In MediaWiki, revisions compared in a diff do not need to belong to the same article. So for example, to compare the current revision of https://fedoraproject.org/wiki/Fedora_Release_Life_Cycle (488139) to the current revision of https://fedoraproject.org/wiki/User:Jkurik/Fedora_Release_Life_Cycle (505754), you can use the URL https://fedoraproject.org/w/index.php?diff=505754&oldid=488139. This is not as convenient (or obvious :-)) as your approach, but it does not depend on a) somebody copying the original first and b) not making a mistake when copying & pasting.
Oooh, handy. I never knew that. Thanks.
On Fri, 2017-11-10 at 17:27 +0100, Jan Kurik wrote:
Hi everybody,
I tried to merge together all the changes we were facing during the last time with regards to Changes Policy & Fedora Release Life Cycle. The outcome is available in [1] and [2]. Before I will ask FESCo for a review, I would like to ask anyone who is interested for a review and comments.

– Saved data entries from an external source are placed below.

Column: pcbi.1006951.s003.xlsx-S2_Table-Unnamed_15
Genes (82): LCN2, CYP4F12, ACAT2, AHNAK2, CCL2, MS4A6A, CXCL3, S1PR4, HCAR3, ICA1, CASP2, KLRC1, CLEC4D, TRIB1, CYB561A3, CCRL2, SSTR2, KBTBD11, TNFAIP6, RSAD2, PKN2, GALNT18, CES1, ITGAX, SAMD9L, GNAI1, IL1RAP, DCSTAMP, CD200R1L, IL6, IL1R2, DRAM1, MS4A1, RYK, IGFBP4, MAP3K4, NCR1, P2RY1, CXCL10, GPC6, KLF2, GPNMB, MYH11, BDKRB1, HLA-DRB1, NTRK2, CD8A, PTGS2, CST4, CLIC2, SULF2, IFI44L, TUBA1A, CCKAR, KRT79, AKR1C1, KLRF1, FMNL1, ABI1, ARTN, MYL3, SYT17, SYK, WNT7A, ZDHHC11B, GASK1B, RABAC1, LY6E, SLC12A7, DUSP5, TMX4, DUSP4, NCEH1, ZBP1, IRF5, PER1, CCL23, PARP9, FCGR3B, HMBS, RRAD, FETUB

Column: pcbi.1006951.s003.xlsx-S2_Table-Unnamed_16
Genes (78): CCR7, AKAP1, CRLF2, CD79A, WIPI1, RNF7, SMPD3, IL1R2, CXCL5, CTSH, MYL3, ANKRD33, ITGB1, LIFR, TFRC, ORM2, SPAG5, CIDEC, PCLO, NFKB2, INSIG1, SEBOX, CCNG1, ARTN, EREG, COL5A2, CASP6, DBI, TNFRSF18, COX10, CREB5, IFIT1B, SPTLC1, CXCL8, MCOLN2, KIF20B, ERRFI1, GGT5, MS4A4A, APOBEC3A, CYP27B1, MS4A6A, TXNIP, LTK, AADAC, IL1RN, KLRD1, IVNS1ABP, NUP188, CXCL1, GPNMB, ADORA2A, KLRC1, CPED1, VMO1, FCGR3B, RNF213, STAT1, BNIPL, ABCB1, CTSC, VWA8, GUCY1A1, RNH1, IL4, NAGPA, GNB1, CD8B2, TDRD7, LGALS3BP, GNAQ, ASGR1, PGAM1, STAT4, TMTC2, CTSD, MX1, ACHE

Column: pcbi.1006951.s003.xlsx-S2_Table-Unnamed_17
Genes (79): MYL5, FCN1, USP18, DEPDC1, MYL3, C3AR1, TMEM232, AIM2, NRIP1, RSAD2, SH2B3, CTNNAL1, GBP2, TOX2, DUSP6, CST1, CYBB, TBXA2R, MANSC1, RAB38, TLR6, ASCL2, MCTP2, TREM2, CD79B, FXYD4, ID2, DPEP2, CLTC, EIF4A2, RBM47, NOSIP, IGFBP4, ZBP1, TBC1D2, CD209, CADM1, TOMM20L, CD24, APMAP, CCL20, FETUB, PRKAR1A, ABHD5, PTPN13, STEAP4, TNFAIP6, LIFR, HERC6, APEX1, CPNE2, CYFIP2, CXCL11, PLSCR1, ENTPD1, SLC26A4, NPDC1, SPRR1B, GLS, RAB11A, TRIM33, RGS1, ATP2B4, DNAH6, DPP4, F13A1, CLGN, KLRB1, OSM, CLCF1, PTGDR, GPR55, CD8B, DDX60, CYP2E1, HLA-DRB4, SLC20A1, IL1A, EIF3C

Column: pcbi.1006951.s003.xlsx-S2_Table-Unnamed_18
Genes (80): CLCA1, LYPD1, GBP4, AP2S1, GSDME, GDF10, PTPN1, CUTA, ZDHHC11, METTL21A, MT2A, COL18A1, SVIL, VNN1, DDIT4, INSIG2, EIF3A, IL21R, ISG20, LINGO4, JCHAIN, CENPH, TGFBR1, RPLP1, PLTP, EIF3H, SLC7A10, GRK3, CAPN5, ZBP1, EHD4, NCR1, CHODL, MX1, CDCA2, DDX60, IGF2, NR3C2, CENPK, USP10, EXOSC8, TRIM5, CXCL6, CEACAM1, LMO4, GAPT, DAAM2, PDCD1, B3GALT2, ERMAP, TOR1A, LTF, CDK1, LIF, RORC, EPSTI1, CRABP2, RSAD2, PCNX1, CA3, MTOR, ACSL1, CAPNS2, BIRC7, MACROH2A1, MB, SNN, IL2RG, IL6, CTSG, KLF6, TATDN1, FPR2, CCR2, EIF4G2, OASL, HIGD1B, CALHM5, IL12RB1, RAB3D

Column: pcbi.1006951.s003.xlsx-S2_Table-Unnamed_19
Genes (81): NLRP8, RTKN, RETN, JCHAIN, MKLN1, CCR2, FANCD2, HSPA5, ITGB8, CDK10, HBEGF, NEDD4L, MCOLN2, ANKRD12, ATP6V1B1, NOG, GPA33, RAB7A, TIMP1, BOC, GPRASP1, LTF, INSIG2, BORA, SIGLEC1, CLEC12A, GNG10, TUBA1A, HTRA2, MSR1, TMT1A, MYL7, DDIT4, GJB7, TNFSF14, PKHD1, HACD1, CYBB, SGK1, RGS19, TNFSF13B, CPOX, CEACAM6, MBOAT1, FBL, FRAT2, IGDCC4, GRAMD2B, DLL1, NR1D1, NPNT, FAIM, CYYR1, PON1, EPDR1, CCR4, MACROH2A1, GBP2, FURIN, CYP7B1, EXOSC8, CTSD, ZRSR2, BST2, CCL8, NOD2, RTP4, FETUB, EIF3J, CBR3, TNFSF10, KLF9, JAK2, EXO1, TRAFD1, DDOST, TOX2, HLA-DRB4, TMEM236, CD69, YPEL1

Column: pcbi.1006951.s003.xlsx-S2_Table-Unnamed_20
Genes (76): GBP4, UQCRQ, IRGM, GPR27, FSCN1, OCSTAMP, EDA2R, TIFA, GNB1, PDIA5, CEACAM6, HLA-DMA, RYR3, RHBDF2, CEBPD, RGS19, GBP6, HSP90AB1, C11orf87, CXCL10, THBS2, CXCL2, CD1C, IRS2, GGH, LAP3, AARS1, ADIPOQ, ASB2, ABCC1, PFKFB3, CTSH, COL8A2, HS3ST4, CXCL9, DDIAS, FCN1, CEPT1, MAPK13, IRF7, SPRR1B, FANK1, CFD, ITGB8, C3AR1, OAS1, TPX2, HGD, GRM8, PRAG1, LIPC, TNC, TNNC1, TNFRSF10C, CTLA4, PTPN6, ARF6, CXCL8, SUCNR1, TMEM35A, DUSP6, CCL3, AGTPBP1, EIF3E, DENND4A, HLA-DOA, GPC1, ITGAL, FBL, MMP8, BFSP2, DHRS9, BDKRB2, LAT, TLR7, EAF2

Basically the changes I did are related to the following topics:
- No More Alphas Change [3]
- Discussion about String Freeze [4]
- Rain dates and such [5]
- Removal of description how to build schedule on your own as this
paragraph was not already valid. I might add some description of this later, however I do not think that this belongs to Life Cycle policy anyway.
Changes look fine to me, having looked at them quickly. There's a few very minor changes from my Fedora Release Life Cycle draft which don't seem to be in yours, but nothing too important; I can just wait until you changes are made then check if any of mine are still needed. Thanks.